(Stored items from a collection)
Gene set: PA-TU-8988T
Species: Homo sapiens
Database: Harmonizome dataset Klijn et al., Nat. Biotechnol., 2015 Cell Line Gene Expression Profiles
Set type: cell line
Association: gene-cell line associations by differential expression of gene across cell lines
Measurement: gene expression by RNA-seq

High expression (694):
PPME1, DYSF, ZNF430, CAPNS1, TBC1D5, MIR4741, ZNF431, CHRNB1, PURA, POC1A, KPNB1, EPG5, RBBP8, SIPA1L3, ZNF566, BST1, SCAP, CMTM3, MRPS12, RMC1, CDC27, PTDSS2, WTIP, CFAP20, XPA,
RGS10, POGLUT3, BLTP2, CLPTM1L, MED29, GALNS, APPL1, ACTR8, IMPACT, C8orf58, DCTD, PAF1, TMEM40, B3GLCT, PAK4, RPL13AP20, C2CD3, RPL26L1, FTO, SAMD4B, CCDC102A, PRMT3, FBXO17, MAP2K3, SPAG5-AS1,
EOGT, SDHA, LATS2, KIAA1549L, ADM, LOC100507395, LRCH3, BAD, USP10, MOK, PKN3, PRIMPOL, GANAB, TEAD1, CMIP, BRD9, NEMP2, DOCK1, NPHP3-AS1, H2AX, DIAPH3, NT5E, FLII, PSMD8, TFE3,
CHST14, PI4K2A, ZNF714, ERAL1, TXNRD3, NUTF2, VPS4A, LOC100268168, PDPR, PROSER2, SGO1, CAPN7, CCN2, SPAG5, ASB14, UNC119, FADS3, MAP6D1, YIF1B, SKP2, LOC728752, PARVA, RPGRIP1L, DDX19A, WWC2,
CFAP97, CRY1, CENPA, AHNAK, E2F4, LRFN1, ETS1, DCP1A, MIR564, SPIN2B, SLC12A4, POLR2L, ERCC6L2, PKP4, MIR4743, ELAC2, EMC8, DDX10, CKAP5, RSPRY1, SH3BP5L, CRIM1, SPIN2A, PRKAR2A, RBSN,
EXOG, IFRD2, GPR137, SRF, TTC7B, CCDC86, BRD7, EHD1, TANGO6, NIP7, PATL1, USP2-AS1, LRRC20, NEK4, ADAMTSL4, CBX1, AMOTL2, EXOSC7, PDCD6IP, MAML1, SARS2, ZNF567, IP6K1, POLR2C, KIF15,
SCRN2, SLC7A6OS, PIGS, ELP6, CHMP1A, SEC22C, LAMP3, ZW10, SKA3, EXOSC6, ZNF699, PEAR1, CATSPERZ, RFT1, CASP3, KLHDC4, MTHFSD, HSP90AA1, NUDCD1, NUCLEOLIN, AGAP1, ELP3, BTBD10, CYP20A1, PTPN11,
TRMT11, CKAP2L, HSPA13, TMEM115, ILK, DNAJB6, ROPN1L, MTMR12, PRKCE, ZNF607, ZNF185, TTC27, SMARCE1, C19orf33, KCTD14, UAP1, IPO8, FBXO43, AMFR, PM20D2, MT1E, NUP98, DHODH, RPL23A, OSBPL1A,
TMEM109, ARL2BP, PDHB, SSR3, STIMATE, DYNC1LI1, XKR9, VPS26B, ZNF585A, RELA, CTIF, ERLIN1, COTL1, PRDM10-DT, ANKRD33B, KIFC3, CTPS1, CNOT1, WWOX, DNAJC21, PSMC1, GID4, TMEM18, LIMS2, TRIO,
ZNF585B, PSMD2, MED23, ZNF850, NAT10, NFATC2, MSX1, ZNF420, PSMD7, SLC7A1, FLOT2, UNG, CSNK2A2, ABCC4, MIEF2, POLDIP2, RAD54L2, ZNF527, MIR3610, PHLPP2, PGBD3, LSMEM2, CEP135, STIMATE-MUSTN1, DRAP1,
LARS2, ZNF25, CDC14B, RANBP10, PTGDR2, FAM241B, TXNRD2, MIR1178, TSLIG3C, CPNE2, CBL, SHC1, INCENP, DIPK2A, STIP1, NUDT21, ZNF442, CLASP2, FRG1, NEIL3, ACTRT3, PBRM1, DDHD2, BRIX1, DAP,
NSD2, PDE12, LETM2, DPY19L3, AP2A2, KIF11, EIF4G2, SH2D5, EXT1, FANCA, PRKX, HSP90AB1, DAGLB, NF2, NCAPD3, ARL13B, MIR4442, USP13, ACTN4, KRT10, PCNX4, CCT5, LRP3, PPP2R3B, SF3B3,
DUSP7, LYAR, TRIP13, WDR82, DHX30, SMC2, SUV39H1, SHISA5, LOC729162, NOCT, IFT54, NAE1, DNPH1, RPP40, TUBB6, SP2, CENPN, ARHGAP19, ACTR1B, SAC3D1, PALS1, MIR1226, USP22, TAF1A, DCAF1,
WNT5B, TENT4B, MAEA, RIC8A, KATNB1, RHOA, HSPA8, NT5C2, FAM169A, KLHL36, PTPN21, CTNNBIP1, PRSS54, TGFBR3, PEMT, SETD2, BEND7, ACOT9, ARHGAP19-SLIT1, LOC100289580, HYLS1, CIAPIN1, BCYRN1, LIMD1-AS1, TRIM44,
QSOX1, ZFP30, PTBP1, LIMD1, HACL1, DCTN1-AS1, SMC1A, FAF2, LATS1, SUPT6H, VPS35, ZFHX3, SLC35F2, DMKN, SPC25, NUP93, TAF1B, SNORD68, ZCCHC14, LOC389906, PSMC3, FJX1, HGSNAT, CCDC85C, SLMAP,
FLVCR1, LSM14A, SMYD5, E2F8, PDCD5, MAPKAPK3, CD83, PFDN4, TENT4A, ADARB1, PDCD6, BOP1, ZNF260, KXD1, MATN2, DOCK4, DDX19B, CRTAP, ZNF674, TP53, LOC100506860, PIEZO1, DPF1, ZNF880, RUFY1,
ACD, FAM53A, ZWINT, APLP2, PAK2, QTMAN, ZNF620, ATP7B, CUL5, ERCC6, B9D1, TSPAN4, TATDN2, POLR2I, STOX1, NFKBIB, FHL1, GLTP, CRIPAK, THADA, NDC80, SLC30A3, SPA17, AP4E1, PIK3C3,
BPNT2, EBNA1BP2, CTR9, TRIM14, SIRT1, SNRPD1, TMEM170A, RRP9, PKD1L3, EIF4G1, UBA1, FBXL17, ZNF875, LEPR, NPC1, ZNF573, NFAT5, DTD1, CYLD, ARSB, MKRN2, ORC6, CSPG5, GNL3, CABYR,
DNAJA2, SNORD42B, CMTR2, PSMD6, TLCD5, HRAS, MAP3K7, PSMB1, SNORD67, EEF1AKMT1, USP4, WRNIP1, PLD6, CNTF, NUP210, LCAT, FOSL1, SMARCC1, SHCBP1, ZC3H18, CKAP2, TAX1BP3, CCN1, ABCA3, IPO7,
ZNF354B, DRG2, UQCRFS1, DRC8, SERPINE1, ANO6, PROSER2-AS1, L3HYPDH, TSSC4, MED14, PTPMT1, B3GNT1, AFG3L2, TYMSOS, SLC7A6, RBM3, PRPF19, TRIM68, C11orf68, CENPU, LTV1, CEP78, SLC75A1, FUNDC1, HNRNPUL2,
CHCHD4, TMEM181, PRDM11, CBFB, STK40, QRICH1, DHX38, KDM4D, RPL13, CATSPER1, MBTPS1, CFAP263, STARD13, FAM222B, ELK1, KIRREL2, NXF1, MLH1, EMSY, CMTM8, MKI67, RAET1E-AS1, CHST7, LTB, CPNE3,
MSH3, SIRT2, ATXN7, TMPPE, OTUD6B, RIN2, OSCAR, NAAA, TADA2B, RNF166, NUDT7, DUS2, ZBED1, OGFRL1, CHORDC1, FRMD6, IFFO2, ZDHHC7, MYEF2, DHRSX, TCTN2, ULK2, ZNF395, FNBP1, BCL9L,
ARHGEF12, C9orf40, LZTFL1, PHF12, GPKOW, GAL3ST3, NISCH, RAB1B, NUP43, TERF2, ULBP3, TLE4, COPS5, CNOT6, SPINDOC, CNEP1R1, PTPN23, CCDC22, FTCDNL1, RIPOR1, DENND6A, CCNB1, CANX, YARS2, LOC283922,
PPP1R14B, RFWD3, DYNC2H1, SLC25A26, TTLL5, ING2, USP28, SLC5A10, NT5DC1, ORAI1, KIAA1143, NSUN2, COA4, LINC01465, MED17, ZNF507, NUFIP2, MIR4745, ITGA3, LLGL1, ANO10, MANEA, SEH1L, ADI1, PPP4R2,
MRPL23, SEPTIN10, ANKRD26, SLC35D4, FLNC, MED20, GPRASP2, EXT2, LOC100506753, KIF17, ZNF461, NPRL3, ELK3, TBCB, SBF2-AS1, EEF1G, IKZF4, USP9X, G2E3, KARS1, CDCA4, ARHGEF28, RELT, LDHC, NHP2,
ZC3H14, FKTN, ABCB10, RNF26, TBC1D1, GSTM1, POLR2E, TRAM2, SIM2, HSDL1, CNOT10, ERBIN, MED16, POGLUT1, SPCS3, MACROD1, PRDM10, LOC100131132, PRKDC, PARD6A, PCID2, RAD18, ZBED11, SNORD49B, SELENOH,
ZBTB44, ACO1, ACYP2, ZNF319, NDUFS6, CAMK1, DBNDD2, NMT2, MT2A, MRPL17, ENKD1, SMURF2, CIT, EDC4, ALAS1, SYS1-DBNDD2, FBXO31, BBS2, RBL2, BANF1, CORO1C, CHIC2, STK25, ATP5F1D, TMEM245,
PEA15, ARHGAP11A, CDT1, G3BP1, MCRS1, NCAPG, DESI2, AXL, HEATR3, SYDE1, TASOR, SNORD4A, VAC14, SNORA23, OXSR1, CENPV, ALDH18A1, MTRR, FZD6

Low expression (561):
MAP2K4, ZNF18, GJA9, NEK9, SEPHS2, PCK2, WDR90, TSPAN10, SNORA5B, SMAD5-AS1, ITGB7, IL12RB2, FAM87B, TLE3, GRAMD2A, NPC1L1, MOCS3, EP300, ARID5B, LINC00957, NKPD1, SURF1, TUT4, SLC26A5, HSD17B8,
LOC283693, TEF, HEXIM2, CEL, SMAD4, BICDL3P, MIA-RAB4B, EVL, TPI1P2, SSR4, FAM86B3P, RAB4B, CEP95, PGK1, CELA2B, ME2, TMEM167B, TAS2R14, SCARNA15, RECQL5, PCP2, CYBC1, ZFAND6, GCC1, ITGB1BP2,
SPON2, EOLA1-DT, CUTALP, TRIT1, IRF9, ATP6V0B, JUNB, NLRP9, EPCIP-AS1, MXRA8, TMEM88, EPS8L1, ZBTB7B, PMS2P9, SLC13A4, NHLRC4, ATXN7L3, PLEKHM1P1, BMF, RTBDN, RAB2B, COX19, CCDC183, BTBD6, LYG1,
TSC22D3, RNF167, RNFT1, HNRNPH2, POLR1HASP, SELENOF, PPP1R3F, MAPK6, CRCP, CYB561D1, EIF1, HECTD3, DDX5, S100A1, DLGAP3, LENG9, HCST, TMEM53, LDHB, PLCB1, LINC01588, PGAM2, DBT, GNG4, SECTM1,
ZSCAN29, DRC1, LOC645405, RPTOR, ACTL10, AIFM3, IGBP1, HOOK2, METTL22, LAMTOR3, LUZP6, MTPN, TNFRSF18, GPR108, MIR3064, MCTS1, ALG1L2, MIR4315-2, RAB36, BDH2, MRM2, PDXDC1, THBS3, RAPGEFL1, YWHAG,
SPATA25, PTPRS, CBR4, GSTM3, ARHGAP5-AS1, DDIT4, VAMP1, LINC00482, RPL36A-HNRNPH2, LOC100507487, EOLA2-DT, BET1, ARHGAP30, PARS2, BCO2, HBP1, ZNF815P, TRIB1, SMARCA4, SMAD6, ACAP3, ID3, RALA, HSD11B1L, ZNF785,
SFI1, IQCN, GNG3, C15orf40, TOB1-AS1, LOC100507053, UBL4A, LAT, ATP6V1B1, KMT2E, LOC100506459, CCDC183-AS1, SYT2, LOC100130548, TOX4, TMED5, LINC00310, KANSL1, ZNF652, PCOLCE-AS1, GGA3, CEMIP, TEP1, GDPD3, GTF2IRD2P1,
H2BC8, SRPK3, COA1, TMEM167A, SOX4, ANGPTL4, VPS4B, LOC100287290, VPS33B, THRA, USP8, TMEM253, SMIM5, H2BC7, DKFZP586I1420, MAP2K6, FAM20A, MORF4L2, LOC440434, CYP3A7, THAP9-AS1, CYSRT1, MIR4653, FASTK, DNAAF8,
TAS2R68P, ATOH8, PLB1, TMEM164, ST20, SLC27A3, HSPB1, NSUN4, TSTD1, BPGM, IFI27, LOC148413, LOC100506473, INHBE, ZNF155, LOC100093631, PIN4, SEC22B, LOC100131564, TSLIG1, MKRN1, PEDS1, LYPLA2, RIPOR3, SERTAD3,
MCEE, CLSTN3, IRF2BP2, LITATS1, SLC16A4, ZBTB33, NME1-NME2, STK16, AKAP13, SUPT5H, AMMECR1, CDK5, SNORA71E, NPPA, FOXH1, ATG4A, RDH5, ZNF213-AS1, ATF4, ZMIZ1, RNF31, TMT1A, DNAJC30, LTB4R, BRCC3,
ESPN, LINC01176, YBX2, MAPK15, TRIM46, RNF43, COPG2, SPARCL1, LOC100379224, MAP3K5, CIMAP1B, CHRNB2, ZNF267, PIK3R3, GPBP1L1, MIR5047, STAMBP, ARHGAP27P1, ZNF224, PKDREJ, TMUB2, RTN2, PAGR1, SSBP3, ZNF3,
LOH12CR2, CIAO2A, CUL9, SH2D2A, RTCA-AS1, DCUN1D3, PSMG3, FNDC3A, GET3, NAGLU, PNCK, C1orf220, TOB1, ACSM3, MIR4315-1, WDR91, EDC3, SEC61G, HEXA, IRF3, USP3, PPP4R1L, ZNF432, PIGV, SLC7A7,
VWA5A, USP7, TAX1BP1, THOC2, PHKG2, TNFSF10, SNAPC2, MTHFD1L, MMAA, DDN, CYREN, LSMEM1, NR1D1, FOXJ3, AKR1A1, DEPP1, EGF, SACK1E, COG5, PIANP, CCT6A2P, ATP6V1G1, GABARAP, TMEM79, EFCAB12,
DRAM2, CPT1B, ABCB8, KCNJ13, PCYT2, DUS1L, ZNF407-AS1, GGNBP2, NARS1, ALOX12, GEMIN8P4, MTERF1, ZNF526, KLHL7, BTG1, SERPINF1, CDCP2, LPAR6, SYNC, PRDM1, PDE4DIP, LOC401320, SPDYE1, LCK, VCF1,
H3-5, SYNGAP1, METTL23, OSGEP, ZNF862, KCTD13, DCDC2B, CBLL1, SSU72, CCDC30, PMM2, UPK2, HLA-DMA, OAS1, TAFAZZIN, NSUN5P1, S1PR2, TBC1D3, RNF224, LOC653739, CLK3, LOC284009, NIT1, LOC100128077, KLF9,
STC2, SPSB2, TMC8, PJVK, TMEM140, CHKB-CPT1B, LINC00526, TBC1D17, C19orf25, TRIP4, TMEM102, KDM4A, CNOT4, ZNF277, LRRC69, COASY, SPATA32, DDX42, PIP4P1, CDIPTOSP, PLEKHH3, ACADVL, LOC642852, CCDC17, SEC11A,
DENND6B, PRDM2, H3-3B, GBP2, ST20-AS1, GLI1, P3H4, NT5C3A, TMEM69, FAM167B, SULT1A2, CCDC87, SMG1P5, STARD3, ANKRD65, FBXW9, LOC100289097, CCM2, SNX13, FAM107B, USP3-AS1, SLC7A8, CBX4, BAZ2B, LOC100147773,
RAB4B-EGLN2, LPCAT3, NUP42, IL11, DICER1-AS1, TMEM186, NME2, BCL2L2, SUZ12P1, TLE6, TRAF3IP2, RANBP17, LONRF3, ZNF446, LDAF1, LYRM1, STEEP1, IER5L, PRSS8, CLTC, SULT1A1, RUNDC1, XBP1, LOC284600, SEMA3A,
SLIT2, FBXL14, SOAT2, TEN1-CDK3, SEMA4A, UBA6, KIFC2, GSDMB, ARFIP1, SAMD9, SMIM12, CAPN3, INO80B-WBP1, STK17A, BAIAP2L2, CREBBP, SMARCD2, TNIK, PALM2AKAP2, CEACAM1, CCDC7, SRP14, ZNF436, ZNF830, PTBP2,
SCAND2P, KRIT1, NUDT18, CARD9, ZNF576, POLI, TMEM141, SMIM30, FTX, S100A14, IRGQ, LOC100130357, SIRT7, C1orf162, GYS1, KDM6B, NKIRAS2, ETV6, IL17RE, SMG8, ATP6AP1, LOC643072, TBC1D10A, ZNF154, ZNF75D,
PLAGL1, CHMP2A, PDE5A, ZNF766, ZCWPW1, CNPY4, RPEL1, ID1, GOLT1B, RING1, TCEA3, TNS3, C20orf204, ARMC7, MYH7B, CCDC159, MTF1, UBE2A, C4orf33, APEX1, NEU1, FAM47E, BBS4, MIR641, KLHL10,
HPDL, CFAP44, GPT, LRCH4, CFAP36, RHBDL1, GAL3ST4, LOC100505951, CCNP, UFSP1, NDUFA5, ZMYM6, SUSD2, TNPO3, ID2-AS1, FHDC1, PARP6, PSMD10, ALPK3, SNORA69, FAM186B, IREB2, FTCD, STX16, DPH5,
ATP7A, SKAP2, TRIM62, CCNT2, ZGLP1, ATP1A1, TMEM60, SLC5A2, LOC100130547, RBBP4, PIK3C2B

[ABOUT THIS EXERCISE]
Each line of the records, from the opening one through the line holding "Association: gene-cell line", should be restated word for word, with nothing else in the answer.

[WORKED SOLUTION]
Gene set: PA-TU-8988T
Species: Homo sapiens
Database: Harmonizome dataset Klijn et al., Nat. Biotechnol., 2015 Cell Line Gene Expression Profiles
Set type: cell line
Association: gene-cell line associations by differential expression of gene across cell lines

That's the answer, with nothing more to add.